I try putting myself first so much, it just gets lonely sometimes because for me it means always being alone. I like to be physically active, it makes me happy. But I have no physically active friends. So, I do it alone. And it’s that way with everything. So eventually I get sick of being alone and I socialize with the people who are willing to talk to me. But that only consists of stoners and rebel children. And just seeing how they love makes me feel depressed. It brings back bad memories. I just wish I had someone aside from myself to help motivate me, so I didn’t have to be so alone in everything I do
Just because your parents didnt make much of themselves doesn’t mean you can’t, my parents never even finished high school and I graduated, and clearly you did too and you’re going to college to make something of yourself, just keep in touch with your little brother call him often and let him know he’s not alone
I hardly made it through high school. I didn’t plan on graduating even. It wasn’t until the 2nd to last day I found out I could graduate. And I shouldn’t have really. I manipulated my counselor into disregarding a class that I failed in order to have enough credits.
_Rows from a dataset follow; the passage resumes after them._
Genes expressed here (88):
- mctp1a (multiple C2 domains, transmembrane 1a): (Segmentation:1-4 somites, RNA in situ) PMID:32001375; (Segmentation:20-25 somites, RNA in situ) PMID:32001375
- mctp1b (multiple C2 domains, transmembrane 1b): (Segmentation:20-25 somites, RNA in situ) PMID:32001375; (Segmentation:1-4 somites, RNA in situ) PMID:32001375
- dharma (dharma): (Gastrula:Shield, RNA in situ) PMID:27007149; (Gastrula:Germ-ring, RNA in situ) PMID:27007149; 3 more
- stard8 (StAR related lipid transfer domain containing 8): (Gastrula:50%-epiboly, RT-PCR) PMID:31399345; (Gastrula:Germ-ring, RT-PCR) PMID:31399345; 7 more
- lum (lumican): (Pharyngula:Prim-5, RNA in situ) PMID:37024546; (Larval:Protruding-mouth, RNA in situ) PMID:37024546
- sox10 (SRY-box transcription factor 10): (Larval:Protruding-mouth, RNA in situ) PMID:37484916; (Larval:Day 4, RNA in situ) PMID:37746814
- fabp4a (fatty acid binding protein 4a): (Larval:Day 5, RNA in situ) PMID:37024546; (Larval:Protruding-mouth, RNA in situ) PMID:37024546; 1 more
- raptor: (Larval:Day 4, RNA in situ) PMID:29246861
- hand2 (heart and neural crest derivatives expressed 2): (Pharyngula:Prim-25, RNA in situ) PMID:39858599
- dkk1b (dickkopf WNT signaling pathway inhibitor 1b): (Gastrula:75%-epiboly, RNA in situ) PMID:27007149; (Gastrula:Germ-ring, RNA in situ) PMID:27007149; 3 more
- cdh5 (cadherin 5): (Pharyngula:Prim-5, RNA in situ) PMID:37024546; (Larval:Protruding-mouth, RNA in situ) PMID:37024546
- lxn (latexin): (Larval:Protruding-mouth, RNA in situ) PMID:37024546; (Pharyngula:Prim-5, RNA in situ) PMID:37024546
- crestin (crestin): (Larval:Day 4, RNA in situ) PMID:37746814
- hmgb2b (high mobility group box 2b): (Pharyngula:Prim-5, RNA in situ) PMID:37024546; (Larval:Protruding-mouth, RNA in situ) PMID:37024546
- cndp1 (carnosine dipeptidase 1): (Pharyngula:Prim-5, RNA in situ) PMID:37024546; (Larval:Protruding-mouth, RNA in situ) PMID:37024546
- per3 (period circadian clock 3): (Pharyngula:Prim-25, RNA in situ) PMID:12799078; (Hatching:Pec-fin, RNA in situ) PMID:12799078; 5 more
- epcam (epithelial cell adhesion molecule): (Pharyngula:Prim-5, RNA in situ) PMID:37024546; (Larval:Protruding-mouth, RNA in situ) PMID:37024546
- tacc3 (transforming, acidic coiled-coil containing protein 3): (Gastrula:50%-epiboly, RT-PCR) PMID:31399345; (Blastula:High, RT-PCR) PMID:31399345; 7 more
- cxcr4b (C-X-C motif chemokine receptor 4b): (Larval:Protruding-mouth, RNA in situ) PMID:37024546; (Pharyngula:Prim-5, RNA in situ) PMID:37024546
- chrd (chordin): (Blastula:High, RNA in situ) PMID:21911385
- nusap1 (nucleolar and spindle associated protein 1): (Larval:Protruding-mouth, RNA in situ) PMID:37024546; (Pharyngula:Prim-5, RNA in situ) PMID:37024546
- capn1b (calpain 1, (mu/I) large subunit b): (Segmentation:1-4 somites, RNA in situ) PMID:18265014; (Segmentation:5-9 somites, RNA in situ) PMID:18265014
- dcn (decorin): (Larval:Protruding-mouth, RNA in situ) PMID:37024546; (Pharyngula:Prim-5, RNA in situ) PMID:37024546
- mctp2a (multiple C2 domains, transmembrane 2a): (Segmentation:20-25 somites, RNA in situ) PMID:32001375; (Segmentation:1-4 somites, RNA in situ) PMID:32001375
- urb1 (URB1 ribosome biogenesis homolog): (Pharyngula:Prim-5, RNA in situ) PMID:29246861; (Larval:Day 4, RNA in situ) PMID:29246861
- phgdh (phosphoglycerate dehydrogenase): (Larval:Protruding-mouth, RNA in situ) PMID:37024546; (Pharyngula:Prim-5, RNA in situ) PMID:37024546
- stmn1a (stathmin 1a): (Pharyngula:Prim-5, RNA in situ) PMID:37024546; (Larval:Protruding-mouth, RNA in situ) PMID:37024546
- cthrc1a (collagen triple helix repeat containing 1a): (Larval:Protruding-mouth, RNA in situ) PMID:37024546; (Pharyngula:Prim-5, RNA in situ) PMID:37024546
- cdkl1 (cyclin dependent kinase like 1 (CDC2 related kinase)): (Segmentation:5-9 somites, RNA in situ) PMID:41056017
- matn4 (matrilin 4): (Pharyngula:Prim-5, RNA in situ) PMID:37024546; (Larval:Protruding-mouth, RNA in situ) PMID:37024546
- met (MET proto-oncogene, receptor tyrosine kinase): (Larval:Protruding-mouth, RNA in situ) PMID:37597605
- nrg1 (neuregulin 1): (Larval:Protruding-mouth, RNA in situ) PMID:37484916
- tbx16l (T-box transcription factor 16, like): (Gastrula:Germ-ring, RNA in situ) PMID:27007149; (Gastrula:90%-epiboly, RNA in situ) PMID:27007149; 3 more
- pmp22a (peripheral myelin protein 22a): (Larval:Protruding-mouth, RNA in situ) PMID:37024546; (Pharyngula:Prim-5, RNA in situ) PMID:37024546
- ctnnb2 (catenin, beta 2): (Pharyngula:Prim-5, RNA in situ) PMID:37024546; (Larval:Protruding-mouth, RNA in situ) PMID:37024546
- ndr2 (nodal-related 2): (Blastula:Sphere, RNA in situ) PMID:29140251
- tex2 (testis expressed 2): (Gastrula:50%-epiboly, RT-PCR) PMID:31399345; (Blastula:256-cell, RT-PCR) PMID:31399345; 11 more
- rictorb (RPTOR independent companion of MTOR, complex 2b): (Larval:Day 4, RNA in situ) PMID:29246861
- slc9d1 (solute carrier family 9 member D1): (Blastula:30%-epiboly, RT-PCR) PMID:31399345; (Gastrula:Germ-ring, RT-PCR) PMID:31399345; 7 more
- ren (renin): (Hatching:Long-pec, RNA in situ) PMID:26202224; (Pharyngula:Prim-5, RNA in situ) PMID:26202224
- her4.1 (hairy-related 4, tandem duplicate 1): (Segmentation:20-25 somites, RNA in situ) PMID:36827861
- tpp2 (tripeptidyl peptidase 2): (Blastula:30%-epiboly, RT-PCR) PMID:31399345; (Blastula:1k-cell, RT-PCR) PMID:31399345; 11 more
- etv5b (ETS variant transcription factor 5b): (Gastrula:75%-epiboly, RNA in situ) PMID:30317609
- kif15 (kinesin family member 15): (Larval:Day 5, RNA in situ) PMID:25250533; (Blastula:1k-cell, RNA in situ) PMID:25250533; 4 more
- bmp4 (bone morphogenetic protein 4): (Gastrula:Bud, RNA in situ) PMID:32320685
- mib1 (MIB E3 ubiquitin protein ligase 1): (Segmentation:20-25 somites, RNA in situ) PMID:36827861
- col1a1b (collagen, type I, alpha 1b): (Pharyngula:Prim-5, RNA in situ) PMID:37024546; (Larval:Protruding-mouth, RNA in situ) PMID:37024546
- hic1 (HIC ZBTB transcriptional repressor 1): (Blastula:30%-epiboly, RT-PCR) PMID:31399345; (Gastrula:Germ-ring, RT-PCR) PMID:31399345; 7 more
- hgd (homogentisate 1,2-dioxygenase): (Pharyngula:Prim-5, RNA in situ) PMID:37024546; (Larval:Protruding-mouth, RNA in situ) PMID:37024546
- krt5 (keratin 5): (Larval:Protruding-mouth, RNA in situ) PMID:37024546; (Pharyngula:Prim-5, RNA in situ) PMID:37024546
- krt4 (keratin 4): (Larval:Protruding-mouth, RNA in situ) PMID:37024546; (Pharyngula:Prim-5, RNA in situ) PMID:37024546
- myoc (myocilin): (Pharyngula:Prim-5, RNA in situ) PMID:37024546; (Larval:Protruding-mouth, RNA in situ) PMID:37024546
- galnt6 (UDP-N-acetyl-alpha-D-galactosamine:polypeptide N-acetylgalactosaminyltransferase 6 (GalNAc-T6)): (Gastrula:50%-epiboly, RT-PCR) PMID:31399345; (Blastula:30%-epiboly, RT-PCR) PMID:31399345; 7 more
- frzb (frizzled related protein): (Pharyngula:Prim-5, RNA in situ) PMID:37024546; (Larval:Protruding-mouth, RNA in situ) PMID:37024546
- cfl1 (cofilin 1): (Gastrula:Bud, RNA in situ) PMID:21203473; (Blastula:30%-epiboly, RNA in situ) PMID:21203473
- ncoa6 (nuclear receptor coactivator 6): (Blastula:Sphere, RT-PCR) PMID:31399345; (Gastrula:50%-epiboly, RT-PCR) PMID:31399345; 7 more
- capn2a (calpain 2, (m/II) large subunit a): (Segmentation:5-9 somites, RNA in situ) PMID:18265014; (Segmentation:1-4 somites, RNA in situ) PMID:18265014
- fmoda (fibromodulin a): (Larval:Protruding-mouth, RNA in situ) PMID:37024546; (Pharyngula:Prim-5, RNA in situ) PMID:37024546
- pfn1 (profilin 1): (Pharyngula:Prim-5, RNA in situ) PMID:37024546; (Larval:Protruding-mouth, RNA in situ) PMID:37024546
- vox (ventral homeobox): (Blastula:30%-epiboly, RNA in situ) PMID:18442396
- cyt1 (type I cytokeratin, enveloping layer): (Segmentation:14-19 somites, cDNA clone) PMID:15543604
- sparc (secreted protein, acidic, cysteine-rich (osteonectin)): (Larval:Protruding-mouth, RNA in situ) PMID:37024546; (Pharyngula:Prim-5, RNA in situ) PMID:37024546
- hmgn2 (high mobility group nucleosomal binding domain 2): (Larval:Protruding-mouth, RNA in situ) PMID:37024546; (Pharyngula:Prim-5, RNA in situ) PMID:37024546
- vim (vimentin): (Larval:Protruding-mouth, RNA in situ) PMID:37024546; (Pharyngula:Prim-5, RNA in situ) PMID:37024546
- ventx (VENT homeobox): (Blastula:30%-epiboly, RNA in situ) PMID:18442396
- gpr101 (G protein-coupled receptor 101): (Gastrula:Bud, RNA in situ) PMID:27282544; (Pharyngula:Prim-5, RNA in situ) PMID:27282544; 4 more
- krt91 (keratin 91): (Larval:Protruding-mouth, RNA in situ) PMID:37024546; (Pharyngula:Prim-5, RNA in situ) PMID:37024546
- ndr1 (nodal-related 1): (Blastula:Sphere, RNA in situ) PMID:29140251
- map7d3 (MAP7 domain containing 3): (Blastula:Sphere, RT-PCR) PMID:31399345; (Gastrula:Shield, RT-PCR) PMID:31399345; 7 more
- cast (calpastatin): (Segmentation:1-4 somites, RNA in situ) PMID:18265014; (Segmentation:5-9 somites, RNA in situ) PMID:18265014
- mctp2b (multiple C2 domains, transmembrane 2b): (Segmentation:1-4 somites, RNA in situ) PMID:32001375; (Segmentation:20-25 somites, RNA in situ) PMID:32001375
- foxj1a (forkhead box J1a): (Gastrula:75%-epiboly, RNA in situ) PMID:30317609
- rrm2 (ribonucleotide reductase M2 polypeptide): (Larval:Protruding-mouth, RNA in situ) PMID:37024546; (Pharyngula:Prim-5, RNA in situ) PMID:37024546
- zgc:92380 (zgc:92380): (Pharyngula:Prim-5, RNA in situ) PMID:37024546; (Larval:Protruding-mouth, RNA in situ) PMID:37024546
- ret (ret proto-oncogene receptor tyrosine kinase): (Larval:Protruding-mouth, RNA in situ) PMID:37484916
- hoxd4a (homeobox D4a): (Hatching:Long-pec, RNA in situ) PMID:34518536
- mcm7 (minichromosome maintenance complex component 7): (Larval:Protruding-mouth, RNA in situ) PMID:37024546; (Pharyngula:Prim-5, RNA in situ) PMID:37024546
- cap1 (cyclase associated actin cytoskeleton regulatory protein 1): (Gastrula:Shield, RT-PCR) PMID:31399345; (Blastula:Dome, RT-PCR) PMID:31399345; 11 more
- ccnd1 (cyclin D1): (Larval:Protruding-mouth, RNA in situ) PMID:37597605
- icn2 (ictacalcin 2): (Pharyngula:Prim-5, RNA in situ) PMID:37024546; (Larval:Protruding-mouth, RNA in situ) PMID:37024546
- hoxd13a (homeobox D13a): (Hatching:Long-pec, RNA in situ) PMID:34518536
- si:ch211-251b21.1 (si:ch211-251b21.1): (Pharyngula:Prim-5, RNA in situ) PMID:37024546; (Larval:Protruding-mouth, RNA in situ) PMID:37024546
- tek (TEK tyrosine kinase, endothelial): (Larval:Protruding-mouth, RNA in situ) PMID:38235293
- fgfr1a (fibroblast growth factor receptor 1a): (Gastrula:75%-epiboly, RNA in situ) PMID:30317609
- scinla (scinderin like a): (Larval:Protruding-mouth, RNA in situ) PMID:37024546; (Pharyngula:Prim-5, RNA in situ) PMID:37024546
- eya1 (EYA transcriptional coactivator and phosphatase 1): (Gastrula:Bud, RNA in situ) PMID:37510276
- itgb1b (integrin subunit beta 1b): (Larval:Protruding-mouth, RNA in situ) PMID:38235293
- angpt1 (angiopoietin 1): (Larval:Protruding-mouth, RNA in situ) PMID:38235293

I’m scared I won’t do well in college. I’m going into a competitive field. If I don’t get into the program after 2.5 years or pre reqs, idk what else I can do. I won’t be able to afford to start all over
Then study your ass off, put more hours into it, you graduated and that’s what matters, get out there and take that spot in collage because it belongs to you
“Neither of my parents really made much of their lives and it feels like I’m just doomed to follow in line.”
It’s not easy to be a pioneer. Your parents didn’t have what it took to set you up for success, so you’ll have to find a way to do that for yourself. It’s going to be harder for you, than for a lot of other people… but just because your parents didn’t make much of themselves, that doesn’t mean you’re doomed to do the same. It just means you have a greater challenge to overcome. You have to finish raising yourself. You have to do for yourself, what your parents couldn’t. And don’t think it’s because they just didn’t care, or didn’t want to. They probably also had a preparation deficit. That’s why it is so imperative that you overcome the obstacles created by that passed-down preparation deficit. You have to overcome that, pioneer your own elimination of that inherited preparation deficit, or you won’t be prepared to live the life you want.
Drop everything that is not helping you reach your goals, learn to spot “time-thieves” as far away as possible, and avoid anything that might derail you from your intended path. Some things might come along that you can’t avoid, but that’s just life. Do your best to maintain, and don’t let anything get in your way, unless it’s something you actually want to encounter.
Someday, if you stay the course fiercely enough, you should find yourself in control of your own life, your own future, and with the ability to select what you will or won’t allow in your own environment… and then you don’t have to worry about being surrounded by stuff you don’t want in your life.